Clueless is the tale of a vapid, materialistic yet lovable fifteen year old from Beverly Hills. The fact that she cares more about ruining her Aliia dress while being mugged than the gun to her head would be grounds to throw this into the heap of other repulsive teensploitation films were we not supposed to be gawking at her valley-girl tendencies. Her vapidity is easier to laugh at than aspire to; we learn to closer align ourselves with Josh, her ex-step-brother, the smart college "mope-rock" fan who initially terrorizes Cher by making her feel guilty of her ignorance of Central American geography and general self-involvement. We sympathize not with Cher, the whining, well dressed, driver's test failure, but with Josh who suggests sterilization to Cher and her driving instructor who is unmoved by her weak attempt at justifying multiple-near accidents. In the end, Cher sheds her narcissistic tendencies for a less-self involved perspective, but not her Calvin Klein slip dress; while Cher does evolve, she stays true to herself. At one point Cher corrects Josh's smug college girlfriend about a Hamlet quote: she knows that Polonius said "to thine own self be true" because she remembers Mel Gibson.

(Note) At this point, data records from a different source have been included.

Pathway: Biosynthesis of nucleotide sugars - Thermoanaerobacter mathranii
KEGG pathway tmt01250
Organism: Thermoanaerobacter mathranii (Prokaryotes > Bacteria > Clostridia > Thermoanaerobacter)
Class: Pathway map

UDP-MurNAc biosynthesis, Fru-6P => UDP-MurNAc (module M00995, complete in this genome):
1) D-Fructose 6-phosphate => D-Glucosamine 6-phosphate. L-Glutamine + D-Fructose 6-phosphate <=> L-Glutamate + D-Glucosamine 6-phosphate (R00768, EC 2.6.1.16). Catalysed by glutamine---fructose-6-phosphate transaminase (isomerizing): Tmath_1867.
2) D-Glucosamine 6-phosphate => alpha-D-Glucosamine 1-phosphate. alpha-D-Glucosamine 1-phosphate <=> D-Glucosamine 6-phosphate (R02060, EC 5.4.2.10). Catalysed by phosphoglucosamine mutase: Tmath_1868.
3) alpha-D-Glucosamine 1-phosphate => N-Acetyl-alpha-D-glucosamine 1-phosphate. Acetyl-CoA + alpha-D-Glucosamine 1-phosphate <=> CoA + N-Acetyl-alpha-D-glucosamine 1-phosphate (R05332, EC 2.3.1.157). Catalysed by bifunctional UDP-N-acetylglucosamine pyrophosphorylase / glucosamine-1-phosphate N-acetyltransferase: Tmath_2146.
4) N-Acetyl-alpha-D-glucosamine 1-phosphate => UDP-N-acetyl-alpha-D-glucosamine. UTP + N-Acetyl-alpha-D-glucosamine 1-phosphate <=> Diphosphate + UDP-N-acetyl-alpha-D-glucosamine (R00416, EC 2.7.7.23). Catalysed by bifunctional UDP-N-acetylglucosamine pyrophosphorylase / glucosamine-1-phosphate N-acetyltransferase: Tmath_2146.
5) UDP-N-acetyl-alpha-D-glucosamine => UDP-N-acetyl-3-(1-carboxyvinyl)-D-glucosamine. Phosphoenolpyruvate + UDP-N-acetyl-alpha-D-glucosamine <=> UDP-N-acetyl-3-(1-carboxyvinyl)-D-glucosamine + Orthophosphate (R00660, EC 2.5.1.7). Catalysed by UDP-N-acetylglucosamine 1-carboxyvinyltransferase: Tmath_0193, Tmath_1472, Tmath_2217.
6) UDP-N-acetyl-3-(1-carboxyvinyl)-D-glucosamine => UDP-N-acetylmuramate. UDP-N-acetylmuramate + NAD+ <=> UDP-N-acetyl-3-(1-carboxyvinyl)-D-glucosamine + NADH + H+ (R03191, EC 1.3.1.98). Catalysed by UDP-N-acetylmuramate dehydrogenase: Tmath_1638. Alternatively: UDP-N-acetylmuramate + NADP+ <=> UDP-N-acetyl-3-(1-carboxyvinyl)-D-glucosamine + NADPH + H+ (R03192, EC 1.3.1.98). Catalysed by UDP-N-acetylmuramate dehydrogenase: Tmath_1638.

UDP-Glc biosynthesis, Glc => UDP-Glc (module M00549, complete in this genome):
1) alpha-D-Glucose => alpha-D-Glucose 6-phosphate. ATP + alpha-D-Glucose <=> ADP + alpha-D-Glucose 6-phosphate (R01786, EC 2.7.1.2). Catalysed by glucokinase: Tmath_0139, Tmath_1742.
2) alpha-D-Glucose 6-phosphate => D-Glucose 1-phosphate. D-Glucose 1-phosphate <=> alpha-D-Glucose 6-phosphate (R00959, EC 5.4.2.2). Catalysed by phosphomannomutase / phosphoglucomutase: Tmath_0765.
3) D-Glucose 1-phosphate => UDP-glucose. UTP + D-Glucose 1-phosphate <=> Diphosphate + UDP-glucose (R00289, EC 2.7.7.9). Catalysed by UTP--glucose-1-phosphate uridylyltransferase: Tmath_0766, Tmath_0949.

GDP-Man biosynthesis, Fru-6P => GDP-Man (module M01000, complete in this genome):
1) D-Fructose 6-phosphate <=> D-Mannose 6-phosphate. D-Mannose 6-phosphate <=> D-Fructose 6-phosphate (R00772, EC 5.3.1.8). Catalysed by mannose-6-phosphate isomerase: Tmath_1550.
2) D-Mannose 6-phosphate <=> D-Mannose 1-phosphate (R01818, EC 5.4.2.8). Catalysed by phosphomannomutase / phosphoglucomutase: Tmath_0765; mannose-1-phosphate guanylyltransferase / phosphomannomutase: Tmath_1787.
3) D-Mannose 1-phosphate => GDP-mannose. GTP + D-Mannose 1-phosphate <=> Diphosphate + GDP-mannose (R00885, EC 2.7.7.13). Catalysed by mannose-1-phosphate guanylyltransferase: Tmath_0114; mannose-1-phosphate guanylyltransferase: Tmath_0724; mannose-1-phosphate guanylyltransferase / phosphomannomutase: Tmath_1787.

UDP-Gal biosynthesis, Gal => UDP-Gal (module M00554, complete in this genome):
1) alpha-D-Galactose => alpha-D-Galactose 1-phosphate. ATP + alpha-D-Galactose <=> ADP + alpha-D-Galactose 1-phosphate (R01092, EC 2.7.1.6). Catalysed by galactokinase: Tmath_1712.
2) alpha-D-Galactose 1-phosphate => UDP-alpha-D-galactose. UDP-glucose + alpha-D-Galactose 1-phosphate <=> D-Glucose 1-phosphate + UDP-alpha-D-galactose (R00955, EC 2.7.7.12). Catalysed by UDPglucose--hexose-1-phosphate uridylyltransferase: Tmath_0315, Tmath_1713.

Further reactions:
  2,4-Bis(acetamido)-2,4,6-trideoxy-beta-L-altropyranose => Pseudaminic acid. 2,4-Bis(acetamido)-2,4,6-trideoxy-beta-L-altropyranose + Phosphoenolpyruvate + H2O <=> Pseudaminic acid + Orthophosphate (R09841, EC 2.5.1.97). Catalysed by pseudaminic acid synthase: Tmath_0718.
  1,6-Anhydro-N-acetyl-beta-muramate => N-Acetylmuramic acid 6-phosphate. ATP + 1,6-Anhydro-N-acetyl-beta-muramate + H2O <=> ADP + N-Acetylmuramic acid 6-phosphate (R12755, EC 2.7.1.170). Catalysed by anhydro-N-acetylmuramic acid kinase: Tmath_0277.
  UDP-N-acetyl-alpha-D-glucosamine <=> UDP-N-acetyl-D-mannosamine (R00420, EC 5.1.3.14). Catalysed by UDP-N-acetylglucosamine 2-epimerase (non-hydrolysing): Tmath_0190.
  UDP-glucose <=> UDP-alpha-D-galactose (R00291, EC 5.1.3.2). Catalysed by UDP-glucose 4-epimerase: Tmath_1711.
  alpha-D-Glucose 6-phosphate <=> D-Fructose 6-phosphate (R13199, EC 5.3.1.9). Catalysed by glucose-6-phosphate isomerase: Tmath_1594.
  D-Fructose => D-Fructose 6-phosphate. ATP + D-Fructose <=> ADP + D-Fructose 6-phosphate (R00760, EC 2.7.1.4). Catalysed by fructokinase: Tmath_1672.

Modules complete in this genome:
  UDP-Glc biosynthesis, Glc => UDP-Glc (M00549)
  UDP-Gal biosynthesis, Gal => UDP-Gal (M00554)
  UDP-GlcNAc biosynthesis, prokaryotes, Fru-6P => UDP-GlcNAc (M00909)
  UDP-MurNAc biosynthesis, Fru-6P => UDP-MurNAc (M00995)
  GDP-Man biosynthesis, Fru-6P => GDP-Man (M01000)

The fact that this 1995 movie spawned an entire lucrative franchise of admiration of vacant female idiocy is admittedly extremely unfortunate*, but the fact that people have made a "career" out of being the "before Chers" is a sign more of our dim-witted culture than the vapidity of the film. But even Cher herself is from a long-gone era: Clueless was based on Jane Austen's Emma.


*Follow the above links with caution. They were meant to serve as useful glimpses of the depravity and uselessness of American contemporary culture, but now all I can think about is hyperreality and wonder why I even got up this morning.